Highlights on the technological trends, trust and transparency from the 9th World Conference on Research Integrity, Vancouver
Last month I had the opportunity to attend WCRI 2026 in Vancouver, joining colleagues from across the research integrity community to step back and reflect on how research integrity is evolving. As part of my role at Springer Nature, many of the conversations felt familiar, echoing challenges we’re already working on, while also offering additional perspectives on where things may be heading.
AI was inescapable; not as a novelty, but as a thread running through almost every session I attended. What struck me most was how the conversation has matured. Fewer people are now asking whether AI is changing research integrity, almost everyone now accepts that it is. The more interesting question, and the one that dominated the sessions I found most valuable, is what a meaningful, coordinated response could look like.

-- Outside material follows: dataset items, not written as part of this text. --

Path2Models BMID000000140819: Phosphonate and phosphinate metabolism
Organism: Rhodopseudomonas palustris (strain TIE-1)
7 reactions and 14 genes.
The model assigns no subsystems; reactions are grouped by the KEGG pathway of their KEGG reaction. Arrows are two-way because the pipeline did not curate directions.

1. Phosphonoacetate phosphonohydrolase, EC 3.11.1.2
   H2O + hydrogen phosphonatoacetate(2-) ⇌ H(+) + acetate + phosphate  (intracellular)
   Genes: Rpal_4993 or MetaCyc_GHPC_4301_MONOMER

2. acetyl-CoA:demethylphosphinothricin N-acetyltransferase, EC 2.3.1.-
   H(+) + CoA + N-acetyl demethylphosphinothricin ⇌ acetyl-CoA(4-) + demethyl-phosphinothricin  (intracellular)
   Genes: Rpal_0196 or Rpal_2342

3. R04249, EC 1.1.99.-
   (2-aminoethyl)phosphonic acid zwitterion ⇌ 1-hydroxy-2-aminoethylphosphonic acid  (intracellular)
   Genes: Rpal_1882 or Rpal_2890

4. RXN0-6732.c, EC 2.7.8.37
   H(+) + methylphosphonate + ATP ⇌ alpha-D-ribose 1-methylphosphonate 5-triphosphate + adenine  (intracellular)
   Genes: Rpal_0757 or Rpal_0760 or Rpal_0761 or Rpal_0762

5. RXN0-6733.c, EC 3.6.1.63
   2 H(+) + diphosphate(3-) + alpha-D-ribose 1-methylphosphonate 5-phosphate ⇌ alpha-D-ribose 1-methylphosphonate 5-triphosphate + H2O  (intracellular)
   Genes: Rpal_0756 or Rpal_0770

6. alpha-D-Ribose 1-methylphosphonate 5-phosphate <=> alpha-D-Ribose-1,2-cyclic-phosphate-5-phosphate + Methane, EC 4.7.1.1
   alpha-D-ribose 1-methylphosphonate 5-phosphate ⇌ kegg_C20440 + methane  (intracellular)
   Genes: Rpal_0759

7. alpha-D-Ribose-1,2-cyclic-phosphate-5-phosphate + H2O <=> D-Ribose 1,5-bisphosphate, EC 3.1.4.55
   kegg_C20440 + H2O ⇌ alpha-D-ribose 1,5-bisphosphate  (intracellular)
   Genes: Rpal_3118

Genes: Rpal_4993, MetaCyc_GHPC_4301_MONOMER, Rpal_0196, Rpal_2342, Rpal_1882, Rpal_2890, Rpal_0757, Rpal_0760, Rpal_0761, Rpal_0762, Rpal_0756, Rpal_0770, Rpal_0759, Rpal_3118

One of the clearest signals of this shift came from the inclusion of sessions focusing on the development of AI-based detection systems that identify large volumes of submissions or analyse peer review activity for unusual patterns (we’re developing similar systems at SN). The scale of the challenge, and the need for responses that can operate systemically rather than case by case, was a consistent theme across the conference.
Alongside this, specific integrity challenges highlighted how quickly the landscape is evolving. One widely discussed finding, from an analysis of BMJ Group journals, showed that just 5.7% of authors disclosed any AI use, even when they were required to. While many authors appear to be using these tools to improve writing, the gap between use and disclosure is hard to ignore. It’s something we recognise too from our own work, and it highlights the need for clearer, more consistent guidance.
Other sessions focused on the difficulty of identifying AI-generated or manipulated content. A pre-conference bioimaging workshop, for example, invited participants to distinguish genuine microscopy images from AI-generated ones, demonstrating how challenging this is in practice and how quickly generative technology is advancing.
Throughout the conference, discussions reinforced that continuously updated detection systems, training and human expertise will all be needed to address these challenges effectively.
In response to these pressures, there is a growing emphasis across the community on developing more coordinated approaches. The conference’s Focus Track (working toward a Global Reporting Standard for AI Disclosure in Research, supported by COPE and STM) felt particularly timely. The ambition is to produce what has been named the Vancouver Standard: a shared framework for AI disclosure that works across disciplines and publication cultures (more about this in Chris Graf’s opinion piece in Research Professional News). It is an initiative that will benefit from broad engagement across the research community.
These discussions closely reflect work already underway at Springer Nature. Within the Research Integrity group, and particularly in the Prevention team, we have been developing approaches that align with many of the trends discussed at WCRI. One area of focus is the growing issue of hallucinated or unverifiable references. To address this, we have been working collaboratively across the company to expand our irrelevant reference detector towards detecting hallucinated or unverifiable references above a certain threshold. As with all AI-supported approaches, human oversight remains essential, particularly given the risk of false positives. We continue to refine our approach, taking care to improve accuracy, while carefully mitigating these risks.
Alongside this, our work is increasingly centred on large-scale, data-led analysis that includes identifying patterns of misconduct through analysis of author networks and identifying peer-review duplication, which aren’t visible in a single submission. This shift, from case-by-case investigation to system-level insight is helping to strengthen preventive measures and respond more effectively at scale.
It was also encouraging to see colleagues from Springer Nature contributing directly to these discussions. Research integrity advisor Manisha Wardhwa emphasised the importance of not jumping to conclusions when assessing potential AI misuse, highlighting the need to look carefully at the metadata and carry out thorough investigations. Ed Gerstner addressed a related but equally important issue: the growing gap between how researchers are assessed and how they would prefer to be assessed, and the role that reform could play in shaping research culture. Together, these contributions highlighted the continued importance of careful judgement, support and education in strengthening research integrity and preventing misconduct.
A plenary session on AI ethics added another important dimension, highlighting the need to consider global perspectives. Speakers Dr Titilola Olojede and Dr Retha Visagie reflected on the risks of developing AI ethics from a single cultural viewpoint, and the importance of accounting for differences in access, education and research contexts worldwide.
What I found most encouraging at WCRI was a shared willingness to move beyond diagnosing challenges towards taking action. While tools are improving and policy frameworks are beginning to take shape, the conference reinforced that one of the most complex parts of this work is ensuring that researchers at every career stage and every part of the world can engage meaningfully with these developments and that the norms we build are ones they recognise as their own.
If there is one overarching takeaway, it is that safeguarding the scholarly record will depend on how effectively we connect these efforts globally. The challenge now is less about recognising risks, and more about aligning responses across systems, organisations and regions. Without that alignment, even the best tools and policies will fall short.